Stop waiting until tomorrow. Start ticking off your bucket list items today and discover how achievements and goals-oriented thinking can make your life more exciting and also longer, happier, and healthier.
No matter what life stage you’re at, a bucket list can feel abstract.
It’s easy to think of the compilation of your most exciting goals as something for the distant future, rather than something to work toward in the present. But tackling your life bucket list now can result in a surprising array of health benefits that, in turn, could gift you extra years in which to do even more extraordinary things.
Here’s Fit4100’s top three reasons to stop procrastinating and start crossing things off your ‘My Bucket List’ spreadsheet today.
#1 – The spin-off benefits of bucket list motivation
Whether your bucket list is highly physical and filled with plans to climb Mt Kilimanjaro and jump from a plane, or errs more toward intellectual achievements like launching a business and reaching Grandmaster status in chess, you need to be on top of your game to fulfil your goals.
Making a commitment to ticking off your bucket list items in a set time frame will provide you with the boost you need to make a variety of better health choices.
Suddenly, you’ll have a concrete and specific reason to do your daily mindfulness practice, eat better, or stay more active.
With a bucket list goal on the horizon, being motivated to make positive change becomes easy instead of arduous.
#2 – Bucket list health and longevity benefits
Research shows that being active and engaged has wide-reaching health benefits. Common bucket list examples, like travel and fitness goals, are also opportunities for the kind of engagement that leads to better health and longevity.
In 2019, a study published in PNAS specifically linked the psychological attribute of optimism to living a longer life, with the authors stating that optimism is related to an “11 to 15% longer life span, on average, and to greater odds of… living to the age of 85 or beyond”.
Achieving long-term goals like those found on your bucket list is an ideal way to foster these longevity-inducing positive feelings.
Research also shows people learning new skills, staying active, and socially engaged have better health outcomes.

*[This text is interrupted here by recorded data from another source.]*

Griscelli syndrome type 2
Caenorhabditis elegans, Alliance of Genome Resources disease annotations

A Griscelli syndrome characterized by silvery gray sheen of the hair, hypopigmentation of the skin and immunodeficiency with or without neurologic impairment that has material basis in mutation in the RAB27A gene on chromosome 15q21.3.

Identifier: DOID:0060833
Synonyms: Griscelli-Prunieras syndrome type 2; Griscelli-Pruniéras syndrome type 2; Griscelli syndrome with hemophagocytic syndrome; GS2; hypopigmentation-immunodeficiency with or without neurologic impairment syndrome; PAID syndrome
Parent terms: is a Griscelli syndrome
Evidence codes: IEA electronic annotation

Associated genes (1):
- aex-6 (small monomeric GTPase): implicated via orthology, IEA based on RAB27A (Hsa)
TG(20:4(5Z,8Z,11Z,14Z)/20:5(5Z,8Z,11Z,14Z,17Z)/22:5(4Z,7Z,10Z,13Z,16Z))
Homo sapiens, Harmonizome dataset HMDB Metabolites of Enzymes

Link: http://www.hmdb.ca/metabolites/HMDB54301
Set type: metabolite
Association: protein-metabolite associations by manual literature curation
Measurement: association by literature curation

Genes (34):
- MTTP (microsomal triglyceride transfer protein)
- LIPF (lipase F, gastric type)
- PNLIP (pancreatic lipase)
- SLC27A1 (solute carrier family 27 member 1)
- DGAT2 (diacylglycerol O-acyltransferase 2)
- CEL (carboxyl ester lipase)
- DGAT1 (diacylglycerol O-acyltransferase 1)
- CD36 (CD36 molecule (CD36 blood group))
- MOGAT3 (monoacylglycerol O-acyltransferase 3)
- CPT2 (carnitine palmitoyltransferase 2)
- PNPLA4 (patatin like domain 4, phospholipase and triacylglycerol lipase)
- PLB1 (phospholipase B1)
- APOE (apolipoprotein E)
- CES1 (carboxylesterase 1)
- CPT1A (carnitine palmitoyltransferase 1A)
- CETP (cholesteryl ester transfer protein)
- LIPE (lipase E, hormone sensitive type)
- PNPLA3 (patatin like domain 3, 1-acylglycerol-3-phosphate O-acyltransferase)
- LIPG (lipase G, endothelial type)
- APOA1 (apolipoprotein A1)
- LIPA (lipase A, lysosomal acid type)
- APOA5 (apolipoprotein A5)
- PNLIPRP1 (pancreatic lipase related protein 1)
- CPT1B (carnitine palmitoyltransferase 1B)
- LPL (lipoprotein lipase)
- MGLL (monoglyceride lipase)
- MOGAT1 (monoacylglycerol O-acyltransferase 1)
- LIPC (lipase C, hepatic type)
- PNLIPRP2 (pancreatic lipase related protein 2 (gene/pseudogene))
- P4HB (prolyl 4-hydroxylase subunit beta)
- APOC3 (apolipoprotein C3)
- APOB (apolipoprotein B)
- APOA4 (apolipoprotein A4)
- MOGAT2 (monoacylglycerol O-acyltransferase 2)
Transcription factor: FOSL1 (FOS like 1, AP-1 transcription factor subunit)
Species: Homo sapiens
Database: ChEA3 tissue library, ovary
Content: genes co-expressed with the factor in samples of this tissue

Co-expressed genes (300):
C11orf68, CDC42EP2, HMGA1, NOC4L, KRTAP2-3, CCDC86, PXN, SMTN, SENP3-EIF4A1, MYEOV, CDC20, NUDC, BATF3, TEAD4, DRAP1, MT2A, GAPDH, TUBA1C, COTL1, FOXD1, RECQL4, ATAD3A, EIF5A, CCDC85B, NKX2-8,
TMEM171, PHF19, TNFRSF12A, TUBG1, MARCHF4, LRRC20, PNP, TUBB4B, RRS1, AP2S1, MRPS2, MPRIP, TK1, MRTO4, PPRC1, WRAP53, TCOF1, PPIF, PROSER2, PSMC3IP, RP11-573D15.1, GRWD1, PLK1, GPRIN1, ENTR1,
PSMD2, WDR5, TAX1BP3, DOHH, TWIST2, UBE2S, PYY2, UBE2SP2, FOXM1, PERM1, YKT6, RUVBL2, PSME3, SLC52A2, DNMBP, EBNA1BP2, PLEK2, ADORA2B, EPHA2, CDCA5, PKMYT1, BOP1, SGTA, GNA15, PA2G4,
CLMB, TMEM158, MGLL, NLE1, MCIDAS, PITX1, DDX56, CDC37, MRPL37, RPSAP22, VIM, RPS15P5, ADRB2, RAC1, BAX, IER5, TMEM109, GPS2, BCAR3, FABP5P7, ARHGDIA, WDR77, SLX9, IMPDH2, CCN1,
H2AX, TYMS, FEN1, DPM2, KRT33B, PCNPP3, EMP3, SRM, KIF2C, HSF1, DCUN1D5, OXCT2, RP11-466G12.2, SNRPA, CDH4, BAIAP2L2, NCLN, CDCA8, TOMM40, FXN, E2F4, BASP1, SF3B4, SNAPC2, FSCN1,
SWI5, EHD1, IFRD2, PKN3, KRTAP4-16, TONSL, FJX1, KPTN, FABP5, NTSR1, FOXL1, CTDNEP1, TEX261, TOMM34, IQCJ-SCHIP1, CLTB, HBEGF, CTB-60B18.6, EIF3FP3, DAZAP1, CDT1, CDCA4, PRMT5, PSMB7, TOE1,
URM1, PTBP1, CNRIP1, PEAR1, ANKRD63, AXL, SSRP1, MPDU1, MICALL1, CLUH, AGPAT2, CCT7, KIF18B, ZMYND19, ZNF787, G0S2, DHX33, ENG, UTP4, ADM5, PRR11, PEMT, AC037482.2, GTSE1, METTL1,
SF3A2, PAXX, AL161905.1, TNFRSF6B, KRT79, NRM, ADK, EIF3B, POLD2, TACC3, RUSC2, RP11-740N7.4, SH2B3, TBC1D2, CAMK2N2, CH17-13I23.3, AP2M1, MAP2K3, HAUS7, CAVIN3, WNT5B, NRGN, EIF3G, VAT1, MAP7D1,
NT5C, SNX18P26, DNTTIP1, CAVIN1, TRAPPC1, GPAT4, GNGT2, TRAIP, ARL2, HGS, CDC6, CENPO, TPD52L2, ZWINT, EMC8, RPL13AP20, AARSD1, TIMM22, FBXL6, LAYN, PDLIM7, RP11-269M20.1, MED19, PINX1, SIRT6,
EEF1D, CSTF2, MRPL12, AC090505.5, CGB3, RANGAP1, STIP1, RP11-529F4.1, PRPF4, RRP7A, MRPL16, PELP1, TIE1, VSTM1, MON1A, HNRNPM, G6PC3, CHRAC1, MRPS24, HROB, CDC45, CTB-60B18.10, CORO1C, SOCS1, AKT1S1,
LGALS1, RAB1B, CDCA7L, NTF6G, TAF9, PLD6, MSANTD3, S100A16, RPL29P19, LMNB2, NICOL1, RHOF, ELP5, ARFIP2, TMEM250, FARSB, RPS15, SMG6, EGFL7, PTTG1, PPIA, HMGB3P13, MAPKAPK3, EIF4EBP1, MELTF,
SPINDOC, MRPL23, FAM50A, EXOSC4, LRRC59, MANBAL, PALM2AKAP2, PSMC3, RNPS1, WDR46, RPRML, PRPF19, GPX1, PDF, KCNG1, REXO2, MCM5, SSNA1, RPL8, ELK3, PRPS1, KHSRP, SNRPB, SIGMAR1, EXT1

In 2017, a study of older adults learning to use tablet devices found that the development of new skills – like those you might learn in service of a bucket list goal – has “the potential to reduce or delay cognitive changes associated with ageing”.
#3 – Create the bucket list virtuous cycle
It might be that you and a friend or partner work through a couple bucket list together, or that your individual life bucket list has been something you’ve developed since you were a child.
No matter the contents or set-up of your bucket list, achieving some of its goals will help you learn more about yourself and what you really want from life.
Armed with this personal information about yourself, you can set new, even more relevant goals and begin to create a virtuous bucket list cycle.
Eventually, every achievement will lead you to discovering a new and exciting goal – supplying you with an endless stream of optimism, motivation, and engagement that will keep you happy and healthy in mind, body and soul.